+++ INPUT +++
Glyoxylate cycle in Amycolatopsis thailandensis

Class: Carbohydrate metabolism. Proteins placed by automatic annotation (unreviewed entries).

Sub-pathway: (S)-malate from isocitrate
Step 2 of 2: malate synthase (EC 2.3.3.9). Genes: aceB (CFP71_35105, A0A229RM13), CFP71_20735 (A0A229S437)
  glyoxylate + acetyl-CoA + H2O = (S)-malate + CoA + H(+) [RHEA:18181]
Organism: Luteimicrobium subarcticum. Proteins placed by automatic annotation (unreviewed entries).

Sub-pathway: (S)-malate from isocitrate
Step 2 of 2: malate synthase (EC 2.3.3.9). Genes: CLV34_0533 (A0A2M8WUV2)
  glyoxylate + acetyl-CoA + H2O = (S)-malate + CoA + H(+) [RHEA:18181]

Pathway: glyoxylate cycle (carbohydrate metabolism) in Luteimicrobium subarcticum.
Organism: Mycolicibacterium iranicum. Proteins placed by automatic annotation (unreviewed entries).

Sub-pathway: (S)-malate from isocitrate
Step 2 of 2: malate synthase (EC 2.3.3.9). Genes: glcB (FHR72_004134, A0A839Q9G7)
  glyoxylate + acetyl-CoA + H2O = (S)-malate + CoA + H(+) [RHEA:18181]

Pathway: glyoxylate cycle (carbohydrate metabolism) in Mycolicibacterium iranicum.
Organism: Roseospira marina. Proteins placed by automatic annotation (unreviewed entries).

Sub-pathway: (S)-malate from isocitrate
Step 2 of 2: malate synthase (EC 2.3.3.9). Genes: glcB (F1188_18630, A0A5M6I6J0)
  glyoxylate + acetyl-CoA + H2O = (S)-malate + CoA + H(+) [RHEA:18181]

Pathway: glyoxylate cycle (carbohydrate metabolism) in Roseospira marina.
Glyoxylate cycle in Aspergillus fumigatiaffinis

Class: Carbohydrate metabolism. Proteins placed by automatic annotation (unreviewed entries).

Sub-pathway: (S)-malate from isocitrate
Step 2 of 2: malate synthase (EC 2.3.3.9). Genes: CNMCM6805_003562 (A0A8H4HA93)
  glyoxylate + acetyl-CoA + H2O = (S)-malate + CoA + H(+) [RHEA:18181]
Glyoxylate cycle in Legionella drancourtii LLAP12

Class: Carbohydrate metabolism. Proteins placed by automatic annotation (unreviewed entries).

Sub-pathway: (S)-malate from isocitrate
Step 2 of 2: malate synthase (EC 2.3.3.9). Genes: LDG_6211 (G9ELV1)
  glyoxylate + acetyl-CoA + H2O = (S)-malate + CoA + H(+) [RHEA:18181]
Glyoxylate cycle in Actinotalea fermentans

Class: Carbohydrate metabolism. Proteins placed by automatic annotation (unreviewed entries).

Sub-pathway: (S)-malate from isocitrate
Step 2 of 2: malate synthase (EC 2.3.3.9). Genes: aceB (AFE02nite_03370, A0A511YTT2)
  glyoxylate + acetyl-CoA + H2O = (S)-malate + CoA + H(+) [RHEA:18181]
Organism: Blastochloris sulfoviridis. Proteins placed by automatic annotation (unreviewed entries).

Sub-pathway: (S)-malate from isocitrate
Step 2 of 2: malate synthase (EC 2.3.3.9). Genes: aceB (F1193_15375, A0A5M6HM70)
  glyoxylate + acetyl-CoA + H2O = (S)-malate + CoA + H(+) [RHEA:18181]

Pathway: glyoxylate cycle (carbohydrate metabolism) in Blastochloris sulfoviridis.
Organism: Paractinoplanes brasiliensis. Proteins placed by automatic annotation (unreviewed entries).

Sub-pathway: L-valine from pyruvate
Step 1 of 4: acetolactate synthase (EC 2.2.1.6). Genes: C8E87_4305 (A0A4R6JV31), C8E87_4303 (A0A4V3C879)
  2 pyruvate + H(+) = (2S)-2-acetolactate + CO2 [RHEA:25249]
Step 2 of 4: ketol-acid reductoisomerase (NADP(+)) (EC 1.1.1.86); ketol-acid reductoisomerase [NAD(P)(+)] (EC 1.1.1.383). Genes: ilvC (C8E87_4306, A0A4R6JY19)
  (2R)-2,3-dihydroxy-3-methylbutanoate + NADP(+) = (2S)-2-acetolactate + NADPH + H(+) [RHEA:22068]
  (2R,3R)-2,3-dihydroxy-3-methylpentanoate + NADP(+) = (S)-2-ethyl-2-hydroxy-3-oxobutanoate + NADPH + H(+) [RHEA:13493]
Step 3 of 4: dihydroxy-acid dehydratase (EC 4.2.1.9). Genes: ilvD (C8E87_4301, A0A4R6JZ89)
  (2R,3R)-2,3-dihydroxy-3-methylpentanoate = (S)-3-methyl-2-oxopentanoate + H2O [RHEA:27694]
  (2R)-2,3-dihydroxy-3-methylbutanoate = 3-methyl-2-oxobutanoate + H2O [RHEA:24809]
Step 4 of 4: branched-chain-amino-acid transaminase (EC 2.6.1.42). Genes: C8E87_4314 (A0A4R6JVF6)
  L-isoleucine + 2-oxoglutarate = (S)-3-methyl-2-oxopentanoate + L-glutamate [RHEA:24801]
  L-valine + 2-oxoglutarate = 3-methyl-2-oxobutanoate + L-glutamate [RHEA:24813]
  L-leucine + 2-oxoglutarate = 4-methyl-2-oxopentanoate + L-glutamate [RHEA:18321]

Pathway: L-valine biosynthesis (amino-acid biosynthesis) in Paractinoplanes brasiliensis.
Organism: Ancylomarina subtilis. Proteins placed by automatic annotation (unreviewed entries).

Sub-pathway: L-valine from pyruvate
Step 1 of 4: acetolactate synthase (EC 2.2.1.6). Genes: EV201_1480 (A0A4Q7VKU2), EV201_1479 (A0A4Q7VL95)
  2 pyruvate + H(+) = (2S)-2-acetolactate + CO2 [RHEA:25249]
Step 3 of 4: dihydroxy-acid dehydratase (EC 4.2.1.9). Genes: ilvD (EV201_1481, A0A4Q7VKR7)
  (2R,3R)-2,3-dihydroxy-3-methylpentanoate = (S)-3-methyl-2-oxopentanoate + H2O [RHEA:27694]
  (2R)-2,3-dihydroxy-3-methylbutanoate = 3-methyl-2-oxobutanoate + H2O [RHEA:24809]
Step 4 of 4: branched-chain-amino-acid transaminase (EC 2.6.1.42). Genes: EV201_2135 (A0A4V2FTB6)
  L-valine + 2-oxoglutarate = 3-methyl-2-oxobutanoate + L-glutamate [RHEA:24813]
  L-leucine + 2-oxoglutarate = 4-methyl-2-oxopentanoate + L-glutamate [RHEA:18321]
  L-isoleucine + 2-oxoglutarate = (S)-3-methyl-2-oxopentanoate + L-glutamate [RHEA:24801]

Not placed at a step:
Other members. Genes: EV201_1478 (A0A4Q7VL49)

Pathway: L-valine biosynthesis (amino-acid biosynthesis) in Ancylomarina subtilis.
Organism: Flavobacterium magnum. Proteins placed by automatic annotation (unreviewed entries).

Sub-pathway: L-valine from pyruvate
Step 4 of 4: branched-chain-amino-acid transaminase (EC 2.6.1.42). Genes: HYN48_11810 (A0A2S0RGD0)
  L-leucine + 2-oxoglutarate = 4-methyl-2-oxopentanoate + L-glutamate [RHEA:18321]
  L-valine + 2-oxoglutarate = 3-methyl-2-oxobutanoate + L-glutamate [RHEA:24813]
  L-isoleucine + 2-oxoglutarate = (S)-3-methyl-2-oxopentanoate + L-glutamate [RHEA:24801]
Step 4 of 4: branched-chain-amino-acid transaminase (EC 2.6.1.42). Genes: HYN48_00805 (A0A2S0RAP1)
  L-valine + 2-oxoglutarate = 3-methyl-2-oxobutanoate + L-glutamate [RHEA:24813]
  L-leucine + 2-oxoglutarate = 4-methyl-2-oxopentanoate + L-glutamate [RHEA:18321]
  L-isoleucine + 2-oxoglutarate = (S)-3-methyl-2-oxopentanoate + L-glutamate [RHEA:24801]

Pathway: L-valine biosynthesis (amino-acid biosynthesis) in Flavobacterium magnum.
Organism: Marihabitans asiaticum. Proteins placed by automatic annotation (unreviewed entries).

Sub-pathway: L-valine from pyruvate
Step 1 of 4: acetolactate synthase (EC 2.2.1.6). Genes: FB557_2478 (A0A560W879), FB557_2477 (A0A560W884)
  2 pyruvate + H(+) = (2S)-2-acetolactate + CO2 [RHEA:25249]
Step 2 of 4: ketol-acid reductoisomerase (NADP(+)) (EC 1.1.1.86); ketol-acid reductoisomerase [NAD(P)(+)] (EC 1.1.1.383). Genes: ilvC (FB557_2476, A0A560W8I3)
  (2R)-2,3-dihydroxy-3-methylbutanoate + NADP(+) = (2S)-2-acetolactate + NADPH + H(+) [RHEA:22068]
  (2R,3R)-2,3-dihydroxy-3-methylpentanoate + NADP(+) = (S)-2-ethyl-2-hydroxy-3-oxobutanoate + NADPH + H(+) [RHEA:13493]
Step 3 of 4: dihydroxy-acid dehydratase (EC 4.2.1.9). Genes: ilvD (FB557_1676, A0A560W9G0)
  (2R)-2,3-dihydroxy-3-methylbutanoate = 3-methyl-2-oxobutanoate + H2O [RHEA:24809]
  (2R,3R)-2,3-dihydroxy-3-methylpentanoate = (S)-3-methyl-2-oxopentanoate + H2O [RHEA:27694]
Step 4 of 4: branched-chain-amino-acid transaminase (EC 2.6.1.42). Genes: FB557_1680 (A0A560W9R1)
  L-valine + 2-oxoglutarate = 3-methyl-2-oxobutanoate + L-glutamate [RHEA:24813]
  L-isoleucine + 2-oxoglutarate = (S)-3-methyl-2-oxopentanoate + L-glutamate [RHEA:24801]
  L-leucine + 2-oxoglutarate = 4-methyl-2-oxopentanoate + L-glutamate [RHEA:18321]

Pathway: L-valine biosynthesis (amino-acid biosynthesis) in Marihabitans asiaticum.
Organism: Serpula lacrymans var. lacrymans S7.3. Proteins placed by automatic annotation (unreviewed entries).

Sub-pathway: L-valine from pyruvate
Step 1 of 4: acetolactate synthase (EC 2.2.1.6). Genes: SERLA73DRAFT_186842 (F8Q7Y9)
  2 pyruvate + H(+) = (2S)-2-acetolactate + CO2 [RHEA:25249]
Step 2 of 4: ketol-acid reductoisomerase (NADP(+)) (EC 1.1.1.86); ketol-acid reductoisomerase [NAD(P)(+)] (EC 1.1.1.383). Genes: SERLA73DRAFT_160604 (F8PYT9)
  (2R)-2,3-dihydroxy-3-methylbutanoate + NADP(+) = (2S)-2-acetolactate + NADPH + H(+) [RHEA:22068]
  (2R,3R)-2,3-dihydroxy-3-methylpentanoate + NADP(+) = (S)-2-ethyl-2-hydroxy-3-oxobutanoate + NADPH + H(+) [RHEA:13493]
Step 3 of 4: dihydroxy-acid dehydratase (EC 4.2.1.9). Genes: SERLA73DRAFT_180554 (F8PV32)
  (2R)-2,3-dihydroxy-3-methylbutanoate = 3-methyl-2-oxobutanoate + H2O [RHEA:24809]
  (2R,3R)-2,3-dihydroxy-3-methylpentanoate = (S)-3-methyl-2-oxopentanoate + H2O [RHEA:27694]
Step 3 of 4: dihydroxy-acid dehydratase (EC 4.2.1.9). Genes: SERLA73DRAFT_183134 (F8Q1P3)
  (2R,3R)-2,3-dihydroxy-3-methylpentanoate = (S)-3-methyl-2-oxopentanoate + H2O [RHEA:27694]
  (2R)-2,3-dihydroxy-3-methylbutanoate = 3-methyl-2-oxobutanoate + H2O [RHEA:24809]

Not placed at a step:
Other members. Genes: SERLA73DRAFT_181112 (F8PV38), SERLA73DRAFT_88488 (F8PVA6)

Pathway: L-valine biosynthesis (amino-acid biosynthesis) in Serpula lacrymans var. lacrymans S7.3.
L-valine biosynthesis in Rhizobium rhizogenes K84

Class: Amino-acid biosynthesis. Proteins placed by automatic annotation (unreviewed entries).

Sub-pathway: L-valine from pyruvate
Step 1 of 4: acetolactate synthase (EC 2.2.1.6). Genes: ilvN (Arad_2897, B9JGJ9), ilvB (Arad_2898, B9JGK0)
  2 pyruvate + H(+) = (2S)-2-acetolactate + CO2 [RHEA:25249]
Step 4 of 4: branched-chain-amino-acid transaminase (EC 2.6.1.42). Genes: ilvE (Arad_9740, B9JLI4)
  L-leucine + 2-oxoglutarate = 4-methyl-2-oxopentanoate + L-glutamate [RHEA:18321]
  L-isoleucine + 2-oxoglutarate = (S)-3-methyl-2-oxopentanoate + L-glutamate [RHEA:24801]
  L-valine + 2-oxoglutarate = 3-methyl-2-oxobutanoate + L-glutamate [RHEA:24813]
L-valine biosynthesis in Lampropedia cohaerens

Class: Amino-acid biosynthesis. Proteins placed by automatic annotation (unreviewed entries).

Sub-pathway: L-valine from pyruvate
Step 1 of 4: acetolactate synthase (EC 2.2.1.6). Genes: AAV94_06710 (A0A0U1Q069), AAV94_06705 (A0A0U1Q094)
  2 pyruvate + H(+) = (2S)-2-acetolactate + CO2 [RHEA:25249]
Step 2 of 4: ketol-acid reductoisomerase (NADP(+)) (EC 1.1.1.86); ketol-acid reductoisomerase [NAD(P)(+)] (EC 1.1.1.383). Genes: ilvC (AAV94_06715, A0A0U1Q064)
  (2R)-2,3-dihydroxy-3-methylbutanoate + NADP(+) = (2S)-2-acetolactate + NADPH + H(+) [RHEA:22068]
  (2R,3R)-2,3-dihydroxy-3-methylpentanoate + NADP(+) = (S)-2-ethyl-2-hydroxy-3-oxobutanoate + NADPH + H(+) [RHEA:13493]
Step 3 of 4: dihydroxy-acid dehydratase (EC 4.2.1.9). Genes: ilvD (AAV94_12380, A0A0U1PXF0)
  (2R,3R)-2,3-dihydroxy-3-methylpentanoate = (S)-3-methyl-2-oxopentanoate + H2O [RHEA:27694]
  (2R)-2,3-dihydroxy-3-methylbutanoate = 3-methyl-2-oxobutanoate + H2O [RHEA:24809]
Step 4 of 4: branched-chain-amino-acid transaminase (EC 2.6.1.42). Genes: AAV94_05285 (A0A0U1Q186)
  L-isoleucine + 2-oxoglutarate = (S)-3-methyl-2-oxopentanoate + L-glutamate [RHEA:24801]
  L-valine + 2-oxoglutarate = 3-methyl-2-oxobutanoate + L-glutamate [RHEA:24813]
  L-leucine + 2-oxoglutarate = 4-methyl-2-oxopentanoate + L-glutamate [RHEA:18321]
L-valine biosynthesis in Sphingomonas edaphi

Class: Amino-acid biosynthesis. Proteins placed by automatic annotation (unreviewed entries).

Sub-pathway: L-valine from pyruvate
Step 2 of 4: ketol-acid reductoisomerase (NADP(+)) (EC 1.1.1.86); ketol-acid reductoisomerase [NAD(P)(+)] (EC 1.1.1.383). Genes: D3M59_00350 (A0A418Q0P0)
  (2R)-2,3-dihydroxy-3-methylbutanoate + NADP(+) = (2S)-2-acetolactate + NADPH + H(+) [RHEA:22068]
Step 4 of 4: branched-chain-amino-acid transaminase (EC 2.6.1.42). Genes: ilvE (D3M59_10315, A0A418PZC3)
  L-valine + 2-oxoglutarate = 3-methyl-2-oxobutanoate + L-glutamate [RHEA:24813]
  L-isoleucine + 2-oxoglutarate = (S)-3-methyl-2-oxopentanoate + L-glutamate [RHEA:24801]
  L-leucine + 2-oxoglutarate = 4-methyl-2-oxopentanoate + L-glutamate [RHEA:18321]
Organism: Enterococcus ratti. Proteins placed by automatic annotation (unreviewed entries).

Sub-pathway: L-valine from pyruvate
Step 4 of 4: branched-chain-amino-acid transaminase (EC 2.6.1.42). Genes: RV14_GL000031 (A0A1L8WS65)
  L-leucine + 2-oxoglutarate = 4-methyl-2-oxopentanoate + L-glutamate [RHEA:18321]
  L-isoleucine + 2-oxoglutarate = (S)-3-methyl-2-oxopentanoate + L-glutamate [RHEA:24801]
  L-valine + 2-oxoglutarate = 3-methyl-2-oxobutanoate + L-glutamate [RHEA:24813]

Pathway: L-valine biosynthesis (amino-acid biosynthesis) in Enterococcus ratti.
+++
EXERCISE DETAILS: Search the data for the string "brasiliensis" and copy out every line where it is found.

OUTPUT OF THE TASK:
Organism: Paractinoplanes brasiliensis. Proteins placed by automatic annotation (unreviewed entries).
Pathway: L-valine biosynthesis (amino-acid biosynthesis) in Paractinoplanes brasiliensis.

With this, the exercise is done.